[[ RECORDS PROVIDED, beginning ]]

Curated chemical-gene interactions, Comparative Toxicogenomics Database
Organism: Gallus gallus

Effects on cell and tissue processes:
- the compound inhibits the reaction [3-hydroxyglutaric acid results in increased necrotic cell death], in Embryo, Nonmammalian, Telencephalon, Neurons, Cells, Cultured (PMID 10759157)
- the compound inhibits the reaction [glutaric acid results in increased necrotic cell death], in Embryo, Nonmammalian, Telencephalon, Neurons, Cells, Cultured (PMID 10759157)
- the compound inhibits the reaction [Glutamic Acid results in increased negative regulation of cellular metabolic process], in Cerebellum, Interneurons, Cells, Cultured (PMID 33497742)
- the compound inhibits the reaction [perfluorooctane sulfonic acid promotes the reaction [Glutamic Acid results in increased negative regulation of cellular metabolic process]], in Cerebellum, Interneurons, Cells, Cultured (PMID 33497742)
- the compound inhibits the reaction [perfluorooctane sulfonic acid results in increased negative regulation of cellular metabolic process], in Cerebellum, Interneurons, Cells, Cultured (PMID 33497742)
- the compound inhibits the reaction [Persistent Organic Pollutants promotes the reaction [Glutamic Acid results in increased negative regulation of cellular metabolic process]], in Cerebellum, Interneurons, Cells, Cultured (PMID 33497742)
- the compound inhibits the reaction [Persistent Organic Pollutants results in increased negative regulation of cellular metabolic process], in Cerebellum, Interneurons, Cells, Cultured (PMID 33497742)
- the compound inhibits the reaction [Glutamic Acid results in increased positive regulation of cytosolic calcium ion concentration], in Cerebellum, Interneurons, Cells, Cultured (PMID 33497742)
- the compound inhibits the reaction [perfluorooctane sulfonic acid promotes the reaction [Glutamic Acid results in increased positive regulation of cytosolic calcium ion concentration]], in Cerebellum, Interneurons, Cells, Cultured (PMID 33497742)
- the compound inhibits the reaction [Persistent Organic Pollutants promotes the reaction [Glutamic Acid results in increased positive regulation of cytosolic calcium ion concentration]], in Cerebellum, Interneurons, Cells, Cultured (PMID 33497742)

Compound: Dizocilpine Maleate (MeSH D016291)
A KEGG ortholog group

## Functional classification
* KEGG Orthology (KO) > Brite Hierarchies > Protein families: genetic information processing > Ribosome biogenesis
* KEGG Orthology (KO) > Brite Hierarchies > Protein families: genetic information processing > DNA replication proteins
* KEGG Orthology (KO) > Brite Hierarchies > Protein families: genetic information processing > Chromosome and associated proteins
* Ribosome biogenesis > Eukaryotic type > Pre-60S particles > 55LCC heterohexameric ATPase complex
* DNA replication proteins > Eukaryotic type > DNA Replication Initiation Factors > Other initiation factors
* Chromosome and associated proteins > Eukaryotic type > Sister chromatid cohesion proteins > 55LCC heterohexameric ATPase complex

Name of this ortholog: cyclin-dependent kinase 2-interacting protein
KEGG ortholog K26052
Symbol: CINP

## Genes in model organisms
* Homo sapiens (human): CINP
* Mus musculus (house mouse): Cinp
* Drosophila melanogaster (fruit fly): CG34174
* Rattus norvegicus (rat): Cinp
* Danio rerio (zebrafish): cinp

## Cross-references
* GO: 1990275

## References
* Grishina I and Lattes B. A novel Cdk2 interactor is phosphorylated by Cdc7 and associates with components of the replication complexes. Cell Cycle 4:1120-6 (2005)
TDA10 (SGD:S000003437)
GO-CAM causal activity model. Organism: Saccharomyces cerevisiae S288C.

Annotated activities:
- TDA10 has ATP binding [PMID 14997573]
- TDA10 has no recorded biological process [GO_REF:0000015]
Other statements:
- TDA10 (located in cytoplasm) [PMID 11914276]
- TDA10 (located in nucleus) [PMID 14562095]
- POU3F1: ExTRI2 (1 up, 1 down); PMID 11906205, 14980385
- PPARA: ExTRI2 (1 up, 2 down); PMID 31243135, 17098824, 15470497, 37811696
- PPARD: ExTRI2 (0 up, 3 down); PMID 23598720, 15708854, 17069008, 15470497
- PPARG: ExTRI2, GOA (20 up, 58 down); PMID 28467929, 28100650, 22095985, 12457461, 31249661, 21926264, 29568896, 17056601 and 43 more
- PPM1A: ExTRI2 (5 up, 8 down); PMID 16571110, 31909517, 24901250, 27195906, 27121309, 23988089, 34558633, 36069235 and 2 more
- PPM1H: ExTRI2; PMID 27599670
- PPP1R16B: ExTRI2 (0 up, 7 down); PMID 12055102, 34181349, 27709267
- PPP1R3G (protein phosphatase 1 regulatory subunit 3G): GOA; PMID 28467929
- PRDM1: ExTRI2 (4 up, 7 down); PMID 25347474, 23054396, 31467373, 28668474, 31308016, 28052118, 27731422, 36254891 and 3 more
- PRDM16: ExTRI2 (0 up, 2 down); PMID 27642787, 38028801, 32848826
- PRDX1: ExTRI2 (3 up, 2 down); PMID 10385647, 16677601, 33491741
- PRDX5: ExTRI2 (1 up, 1 down); PMID 31217524, 26872211
- PRDX6: ExTRI2 (1 up, 3 down); PMID 16321424, 16360653, 19553668
- PRF1: ExTRI2 (0 up, 5 down); PMID 1827481
- PRG2: ExTRI2 (0 up, 2 down); PMID 12817760
- PRKCE (protein kinase C epsilon): ExTRI2 (0 up, 2 down); PMID 30923343, 31648598
- PRKG1: ExTRI2 (1 up, 2 down); PMID 20023176
- PRL: ExTRI2 (12 up, 57 down); PMID 9832458, 31081931, 9048586, 10320562, 12114683, 10595400, 1779973, 32302971 and 25 more
- PROS1: ExTRI2 (1 up, 1 down); PMID 1324161, 7628537
- PROX1: ExTRI2 (0 up, 2 down); PMID 28779082, 18310502
- PRSS8: ExTRI2 (0 up, 5 down); PMID 15610243, 20535627
- PSD4: ExTRI2; PMID 25115298
- PSIP1: ExTRI2 (0 up, 4 down); PMID 12649267
- PSME3 (proteasome activator subunit 3): ExTRI2; PMID 24157709
Hypoxia-Inducible Factor (HIF) in Ischemic Stroke and Neurodegenerative Disease
Hypoxia-Inducible Factor (HIF) in Ischemic Stroke and Neurodegenerative Disease. Elena V. Mitroshina, et al. Front Cell Dev Biol. 2021;9:703084. PMC8355741, F2

Protective role of HIF-1 pathway in neurodegeneration pathogenesis. Red arrows indicate negative effects and green lines and arrows mean positive effects. Aβ, amyloid beta; AD, Alzheimer’s disease; AKT, the serine-threonine protein kinase AKT; ALS, amyotrophic lateral sclerosis; EPO, erythropoietin; GLUT-1/3, facultative glucose transporter 1 or 3; HIF, hypoxia-inducible factor; mTORC1, mammalian target of rapamycin complex 1 or mechanistic target of rapamycin complex 1; PD, Parkinson’s disease; ROX, reactive oxygen species; Tau, Tau protein; VEGF, vascular endothelial growth factor.
Following de novo triglyceride dynamics in ovaries of Aedes aegypti during the previtellogenic stage
Following de novo triglyceride dynamics in ovaries of Aedes aegypti during the previtellogenic stage. Lilian Valadares Tose, et al. Sci Rep. 2021;11:9636. PMC8099868, F1

Deuterium incorporation into triglycerides occurs during de novo fatty acid synthesis. Different tissue compartments are represented (crop, midgut, hemolymph, ovary and fat body). The TG synthetic pathway utilizes substrates that have been labelled with deuterium, including acetyl CoA, NADPH and water. Hydrogen atoms (H) highlighted in red indicate the location where deuterium (D) may have replaced hydrogen in a newly synthesized molecule. TCA cycle tricarboxylic acid cycle, CoASH coenzyme A, RCO-S-CoA acetyl-coenzyme A, malonyl-CoA malonyl coenzyme A, NADPH nicotinamide adenine dinucleotide phosphate, LTP lipid transfer particle, LP lipophorin, DG diglyceride, TG triglyceride.
A compound

Properties:
  Formula: C6H12O6
  Exact mass: 180.0634
  Mol weight: 180.16

Reactions:
  beta-L-Galactose 1-phosphate + H2O <=> this compound + Orthophosphate (R07674, EC 3.1.3.93)
  this compound + NAD+ <=> L-Galactono-1,4-lactone + NADH + H+ (R07675, EC 1.1.1.122, 1.1.1.316)
  this compound + NADP+ <=> L-Galactono-1,5-lactone + NADPH + H+ (R12156, EC 1.1.1.-)

Pathways:
  Ascorbate and aldarate metabolism (map00053)
  Metabolic pathways (map01100)
  Biosynthesis of secondary metabolites (map01110)
  Biosynthesis of cofactors (map01240)

Modules:
  Ascorbate biosynthesis, plants, fructose-6P => ascorbate (M00114)

Classification:
  Compounds with biological roles > Carbohydrates > Monosaccharides > Aldoses
  Nucleotide sugars [br08020.html] > Monosaccharides vs nucleotides

Name of this compound: L-Galactose
KEGG compound C01825

Comment:
  Galactose
  D-Galactose

Cross-references:
  CAS: 15572-79-9
  PubChem: 4948
  ChEBI: 42905
  PDB-CCD: GIV[PDBj] GXL[PDBj]
  J-GLOBAL: J92.789I
Class: enzyme

Members:
mitogen-activated protein kinase kinase kinase 9: MAP3K9 (mitogen-activated protein kinase kinase kinase 9)
mitogen-activated protein kinase kinase kinase 10: MAP3K10 (mitogen-activated protein kinase kinase kinase 10)
mitogen-activated protein kinase kinase kinase 11: MAP3K11 (mitogen-activated protein kinase kinase kinase 11)
ZAK sterile alpha motif and leucine zipper containing kinase AZK: MAP3K20 (mitogen-activated protein kinase kinase kinase 20)

Target family: MLK subfamily
Pathway figure: CD4+ follicular helper T cell infiltration predicts breast cancer survival
Paper: CD4+ follicular helper T cell infiltration predicts breast cancer survival . Chunyan Gu-Trantien, et al. J Clin Invest. 2013 Jul 1;123(7):2873-2892. PMC3696556, F5
Possible Homo sapiens genes, matched automatically to the figure's text: CD4, CD28, CTLA4, CD6, PAG1, LAT, FYN, CARD11, LCK, CSK, STIM1, SKAP1, ZAP70, PDK1, CAMK4, ITK, PTPN4, AKT3, RASGRP2, BCL10, MALT1, C3, DUSP5, NFKBIE, REL, FOS, JUN, BATF, IL2RA, TNFRSF9, ICOS, CD200, BTLA, CD80, CD86, GRAP, CRTAM, LGALS3, PDCD1, CD38, CD27, TRAT1, SIT1

Caption: Schematic representation of TCR/CD3 pathway and coreceptor gene expression derived as in Figure . Genes altered in extensively (Ext) compared with minimally (Min) infiltrated tumors are shown.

[[ RECORDS PROVIDED, end ]]

§ **WORK INSTRUCTION**
Beginning with the top line of the data above, output every line exactly until the one that contains "- the compound inhibits the reaction [glutaric", and include that one too.

§ **TASK ANSWER**
Curated chemical-gene interactions, Comparative Toxicogenomics Database
Organism: Gallus gallus

Effects on cell and tissue processes:
- the compound inhibits the reaction [3-hydroxyglutaric acid results in increased necrotic cell death], in Embryo, Nonmammalian, Telencephalon, Neurons, Cells, Cultured (PMID 10759157)
- the compound inhibits the reaction [glutaric acid results in increased necrotic cell death], in Embryo, Nonmammalian, Telencephalon, Neurons, Cells, Cultured (PMID 10759157)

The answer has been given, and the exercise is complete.